Это приют для модного ныне арбатского нищенства: промокших художников, охрипших поэтов-инвективистов, выцветших бардов, облезлых джазменов, жонглеров, декламаторов, матадоров, канатоходцев, педерастов и собственно нищих, нищих как таковых, полубезумных московских нищих, маскирующихся, как правило, под беженцев из Приднестровья или армян, пострадавших от землетрясения три года назад.

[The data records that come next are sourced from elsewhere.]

# SF295

Organism: Homo sapiens
Source: Harmonizome dataset Sanger Dependency Map Cancer Cell Line Proteomics
Set type: cell line
Association: gene-cell line associations by differential expression of genes across cell lines
Measurement: protein expression by mass spectrometry

Higher abundance (98):
CHMP6 IRAK2 TMX3 BRD7 MRC2 STXBP2 RAB11FIP1 HERC4 CD47 PSMD3 CPOX CD44 GNA11 FKBP8 ITGA5 ESRRA AHCYL1 TATDN1 HPCAL1 TMEM165 MYDGF ATP6AP2 AASTH16 SQSTM1 HIP1
MED13 EPN3 SDHA CLTC ALDH1A3 TSHZ2 PDE5A GOLGA4 PCYOX1L NSF RNF185 GALNT7 GLG1 SEC24D PARP4 TECR ABCC4 CRTAP ATP6AP1 ARF4 TMEM214 CALU DDX6 RPL18 SETD1A
RPS26 LAMB1 BRD9 FAM20C AP3B1 SLC16A2 MYLK TNFRSF10B INTS5 XIAP EML1 YIPF4 MVP EP400 SCAMP3 CROT ATP13A1 MROH6 SDF4 LRRC59 CKAP4 ZNF768 AP2B1 AGK P3H1
LNPEP SLC16A7 SLC6A16 PSMD12 CENPH HERPUD2 AP2A1 STEAP4 GNAI1 DNAJB11 BLM SEMA3C XXYLT1 SLC4A7 ALDH3A2 SOD3 HIBADH YIPF5 CCSER2 MOSPD2 CD81 LMF2 SND1

Lower abundance (99):
- NELFA (negative elongation factor complex member A)
- F11R (F11 receptor)
- FAM89A (family with sequence similarity 89 member A)
- MEMO1 (mediator of cell motility 1)
- NLRP1 (NLR family pyrin domain containing 1)
- TFAP2D (transcription factor AP-2 delta)
- NAP1L5 (nucleosome assembly protein 1 like 5)
- BRD1 (bromodomain containing 1)
- KIAA1143 (KIAA1143)
- CAMKMT (calmodulin-lysine N-methyltransferase)
- SFSWAP (splicing factor SWAP)
- SQLE (squalene epoxidase)
- WARS2 (tryptophanyl tRNA synthetase 2, mitochondrial)
- CNOT3 (CCR4-NOT transcription complex subunit 3)
- RPIA (ribose 5-phosphate isomerase A)
- INVS (inversin)
- AFG2B (AAA ATPase AFG2B)
- RPP38 (ribonuclease P/MRP subunit p38)
- RPF1 (ribosome production factor 1 homolog)
- FAM168A (family with sequence similarity 168 member A)
- NELFE (negative elongation factor complex member E)
- SLC1A1 (solute carrier family 1 member 1)
- FXN (frataxin)
- GMEB1 (glucocorticoid modulatory element binding protein 1)
- CRIPT (CXXC repeat containing interactor of PDZ3 domain)
- ELAVL3 (ELAV like RNA binding protein 3)
- MTMR1 (myotubularin related protein 1)
- ATAD2 (ATPase family AAA domain containing 2)
- COA7 (cytochrome c oxidase assembly factor 7)
- CSNK1E (casein kinase 1 epsilon)
- CKS1B (CDC28 protein kinase regulatory subunit 1B)
- NUDT3 (nudix hydrolase 3)
- GLYR1 (glyoxylate reductase 1 homolog)
- PHF23 (PHD finger protein 23)
- DDR2 (discoidin domain receptor tyrosine kinase 2)
- CDC5L (cell division cycle 5 like)
- TMEM41B (transmembrane protein 41B)
- NSMCE1 (NSE1 component of SMC5/6 complex)
- HMG20A (high mobility group 20A)
- OR4K3 (olfactory receptor family 4 subfamily K member 3 (gene/pseudogene))
- ABCB8 (ATP binding cassette subfamily B member 8)
- AAMP (angio associated migratory cell protein)
- LRRC4B (leucine rich repeat containing 4B)
- NUMB (NUMB endocytic adaptor protein)
- DPYD (dihydropyrimidine dehydrogenase)
- RBM14 (RNA binding motif protein 14)
- CHRAC1 (chromatin accessibility complex subunit 1)
- YEATS4 (YEATS domain containing 4)
- TMEM179B (transmembrane protein 179B)
- ARHGAP25 (Rho GTPase activating protein 25)
- ATP1A2 (ATPase Na+/K+ transporting subunit alpha 2)
- TIMM10B (translocase of inner mitochondrial membrane 10B)
- LOC100128898 (latexin pseudogene)
- POLR2K (RNA polymerase II, I and III subunit K)
- RFX5 (regulatory factor X5)
- TMEM98 (transmembrane protein 98)
- PHF14 (PHD finger protein 14)
- RBM4B (RNA binding motif protein 4B)
- VPS13A (vacuolar protein sorting 13 homolog A)
- COQ6 (coenzyme Q6, monooxygenase)
- ZDHHC5 (zDHHC palmitoyltransferase 5)
- DDI2 (DDI proteasomal shuttling factor 2)
- BLOC1S5 (biogenesis of lysosomal organelles complex 1 subunit 5)
- ADD3 (adducin 3)
- VARS2 (valyl-tRNA synthetase 2, mitochondrial)
- BCAS2 (BCAS2 pre-mRNA processing factor)
- PIP4P1 (phosphatidylinositol-4,5-bisphosphate 4-phosphatase 1)
- LEO1 (LEO1 component of Paf1/RNA polymerase II complex)
- CDC73 (cell division cycle 73)
- BLOC1S6 (biogenesis of lysosomal organelles complex 1 subunit 6)
- RPL38 (ribosomal protein L38)
- RELB (RELB proto-oncogene, NF-kB subunit)
- PDCD2 (programmed cell death 2)
- ANKRD30B (ankyrin repeat domain 30B)
- CNTRL (centriolin)
- TCF20 (transcription factor 20)
- OPLAH (5-oxoprolinase, ATP-hydrolysing)
- MEAF6 (MYST/Esa1 associated factor 6)
- ZNF687 (zinc finger protein 687)
- TRUB1 (TruB pseudouridine synthase family member 1)
- TOE1 (target of EGR1, exonuclease)
- UPP1 (uridine phosphorylase 1)
- VRK3 (VRK serine/threonine kinase 3)
- TONSL (tonsoku like, DNA repair protein)
- ZNF512B (zinc finger protein 512B)
- NFYC (nuclear transcription factor Y subunit gamma)
- MGLL (monoglyceride lipase)
- GMPR2 (guanosine monophosphate reductase 2)
- LOC105373271 (uncharacterized LOC105373271)
- ACTR8 (actin related protein 8)
- LRCH1 (leucine rich repeats and calponin homology domain containing 1)
- UTP3 (UTP3 small subunit processome component)
- NAALAD2 (N-acetylated alpha-linked acidic dipeptidase 2)
- RBM4 (RNA binding motif protein 4)
- NFATC2IP (nuclear factor of activated T cells 2 interacting protein)
- ATL1 (atlastin GTPase 1)
- ASXL2 (ASXL transcriptional regulator 2)
- VPS72 (vacuolar protein sorting 72 homolog)
- OTULIN (OTU deubiquitinase with linear linkage specificity)

Link: https://cellmodelpassports.sanger.ac.uk/passports/SIDM00084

А сегодня вся эта компанийка, ко всему прочему, еще и прячется тут от неисчерпаемого дождя. Или от неотцепляемого омоновского патруля, который время от времени возникает на Арбате, прогоняя с него черными элегантными палками тех, кто послабее. Так что «Закусочная» ныне переполнена мокрым дождевым людом, который вьется очередью между гадких ампирных колонн, шипит по углам и около столиков, пахнет псиной и радуется земному существованию.
Становишься в хвосте очереди, еще один промокший, голодный, хмельной посетитель, еще один поэт, правда, выдающийся украинский, аноним с двумя оторванными пуговицами на рубашке под свитером. За тобой сразу возникает какой-то суетливый и очень кудрявый тип в коротком плаще образца поздних шестидесятых, с шеей, обернутой сразу в несколько цветных и довольно грязных платков. Тащит за собой множество сумок, мешочков, сеток — и все это набито каким-то неизвестным хламом, может, перегоревшими лампочками, может, ракушками со дна Индийского океана.
— Обязательно возьмите сегодня бульон, — говорит тебе суетливый. — Вы почему-то никогда не берете бульон, это плохо. Бульон с яйцом!
Он на минуту покидает тебя, бежит в начало очереди к самой кассе и спрашивает на всю «Закусочную», есть ли у них сегодня бульон с яйцом. Возвращается счастливый и осиянный светом бульона.
— Слава Богу, что у них есть бульон, — сообщает тебе, хватая за рукав. — Нам с вами повезло. Если взять тарелку бульона с яйцом, то можно не брать больше ничего, этого хватит часов на шесть — восемь. Но вы почему-то никогда не берете бульон. Зря.
— Возможно, это и есть одна из самых роковых ошибок, — отвечаешь ты, чтобы он, бляха, отвязался. Но он не слышит твоего ответа, потому что уже снова летит к кассе. На это раз чтобы поинтересоваться, из чего тот йоханный бульон сегодня сварен.
— Сегодня бульон говяжий, — сообщает он, став обратно в очередь, но уже не тебе, а какой-то довольно шкапистой молодухе с фуфелем под левым глазом и зассанными чулками.
— Сегодня нам уникально повезло, — талдычит кучерявый своей новой собеседнице. — Бульон говяжий с яйцом, представляете, товарищ?
— А мне один хуй, — апатично отвечает шкапистая молодуха.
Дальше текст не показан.